La solidarité numérique peut ainsi réunir des montants très importants perçus sans douleur parce qu’infimes, destinés à financer l’entrée et le maintien d’un grand nombre de pays du Sud dans le serpent numérique. Ainsi sera absorbé progressivement le fossé numérique, sur le chemin de l’e-civilisation. Ce point de vue rencontre d’ailleurs l’opinion prémonitoire de Bill Gates, qui disait que l’Afrique est le prochain marché technologique.

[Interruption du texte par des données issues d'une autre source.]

TparvaMuguga (maureencarey/paradigm): Phospholipid Biosynthesis
Organism: an organism or community that the file does not name
11 reactions and 10 genes.
The model file names no subsystems; reactions are grouped by the subsystem or pathway that their identifiers have in BiGG, VMH, KEGG or MetaCyc.

- ATP + 0.01 Phosphatidyl 1D myo inositol yeast specific -> ADP + H+ + 0.01 Phosphatidyl 1D myo 3 inositol yeast specific in the cytoplasm. 1 phosphatidylinositol 3 kinase  yeast specific, encoded by TP02_0787-t26_1-p1 or TP04_0387-t26_1-p1.
- ATP + 0.01 Phosphatidyl 1D myo 3 inositol yeast specific -> ADP + H+ + 0.01 1 Phosphatidyl D myo inositol 3 5 bisphosphate yeast specific in the cytoplasm. Phosphatidylinositol 3 phosphate 5 kinase  yeast specfic, encoded by TP02_0200-t26_1-p1.
- H2O + 0.01 1 Phosphatidyl D myo inositol 3 5 bisphosphate yeast specific -> Phosphate + 0.01 Phosphatidyl 1D myo 3 inositol yeast specific in the cytoplasm. 1 phosphatidylinositol 3 5 bisphosphate 5 phosphatase  yeast specific, encoded by TP01_0904-t26_1-p1 or TP01_1149-t26_1-p1.
- 0.02 Decanoyl-CoA (n-C10:0CoA) + 0.06 Dodecanoyl-CoA (n-C12:0CoA) + Glycerol 3-phosphate + 0.17 Hexadecenoyl-CoA (n-C16:1CoA) + 0.09 Octadecynoyl CoA n C182CoA + 0.24 Octadecenoyl-CoA (n-C18:1CoA) + 0.27 Palmitoyl-CoA (n-C16:0CoA) + 0.05 Stearoyl-CoA (n-C18:0CoA) + 0.1 Tetradecanoyl-CoA (n-C14:0CoA) -> 0.01 1 Acyl sn glycerol 3 phosphate + CoA in the cytoplasm. Glycerol 3 phosphate acyltransferase  glycerol 3 phosphate   yeast specific, encoded by TP01_0222-t26_1-p1.
- CTP + H+ + 0.01 Phosphatidate yeast specific -> 0.01 CDPdiacylglycerol yeast specific + Diphosphate in the cytoplasm. CDP Diacylglycerol synthetase  yeast specific, encoded by TP04_0048-t26_1-p1.
- 0.01 CDPdiacylglycerol yeast specific + 0.01 Phosphatidylglycerol yeast specific -> 0.01 Cardiolipin yeast specific + CMP + H+ in the cytoplasm. Cardiolipin synthase  yeast specific  mitochondrial, encoded by TP02_0830-t26_1-p1.
- 0.02 Decanoyl-CoA (n-C10:0CoA) + 0.06 Dodecanoyl-CoA (n-C12:0CoA) + Dihydroxyacetone phosphate + 0.17 Hexadecenoyl-CoA (n-C16:1CoA) + 0.09 Octadecynoyl CoA n C182CoA + 0.24 Octadecenoyl-CoA (n-C18:1CoA) + 0.27 Palmitoyl-CoA (n-C16:0CoA) + 0.05 Stearoyl-CoA (n-C18:0CoA) + 0.1 Tetradecanoyl-CoA (n-C14:0CoA) -> 0.01 1 Acyl glycerone 3 phosphate yeast specific + CoA in the cytoplasm. Glycerol 3 phosphate acyltransferase  glycerone phosphate   yeast specific, encoded by TP01_0222-t26_1-p1.
- ATP + 0.01 Phosphatidyl 1D myo inositol yeast specific -> ADP + H+ + 0.01 Phosphatidyl 1D myo 4 inositol yeast specific in the cytoplasm. Phosphatidylinositol 4 kinase  yeast specific, encoded by TP01_0820-t26_1-p1 or TP04_0387-t26_1-p1.
- ATP + 0.01 Phosphatidyl 1D myo 4 inositol yeast specific -> ADP + H+ + 0.01 1 Phosphatidyl D myo inositol 4 5 bisphosphate yeast specific in the cytoplasm. Phosphatidylinositol 4 phosphate 5 kinase  yeast specfic, encoded by TP02_0200-t26_1-p1.
- H2O + 0.01 1 Phosphatidyl D myo inositol 4 5 bisphosphate yeast specific -> Phosphate + 0.01 Phosphatidyl 1D myo 4 inositol yeast specific in the cytoplasm. 1 phosphatidylinositol 4 5 bisphosphate 5 phosphatase  yeast specific, encoded by TP01_1149-t26_1-p1.
- H2O + 0.01 1 Phosphatidyl D myo inositol 4 5 bisphosphate yeast specific -> 0.01 1 2 Diacylglycerol yeast specific + H+ + 1D myo Inositol 1 4 5 trisphosphate in the cytoplasm. 1 phosphatidylinositol 4 5 bisphosphate phosphodiesterase  yeast specific, encoded by TP01_0775-t26_1-p1.

Genes: TP01_0904-t26_1-p1, TP01_1149-t26_1-p1, TP02_0787-t26_1-p1, TP04_0387-t26_1-p1, TP02_0200-t26_1-p1, TP01_0222-t26_1-p1, TP01_0775-t26_1-p1, TP04_0048-t26_1-p1, TP01_0820-t26_1-p1, TP02_0830-t26_1-p1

Pour finir, observons que la division de l’humanité en cours est le fait de l’homme dans son manque de sagesse, imbu de sa science, mais ignorant totalement ses conséquences lointaines, alors que les religions nous ont déjà avertis des dangers de la division de la société humaine. Tant mieux donc si, conscients du danger du fossé numérique, les hommes se sentaient engagés par la solidarité numérique.

Alors, bientôt, les octets, se jouant des distances, partiront de Mombasa à la vitesse de la lumière et visiteront Paris, Oslo, Londres ou New York, chargés de sons, de couleurs, de savoir et de joie. Et les immenses richesses scientifiques et artistiques que la société des hommes accumule dans les bibliothèques depuis des milliers d’années pourront, grâce au numérique porteur de savoir, être partagées, au Nord comme au Sud.

(Source : Le Monde 6 mars 2003)

Post-Scriptum

Abdoulaye Wade est président du Sénégal. Il représentait le Sud lors de la table ronde de Genève (17-28 février) préparatoire au sommet mondial sur la société de l’information, qui doit être organisé en décembre.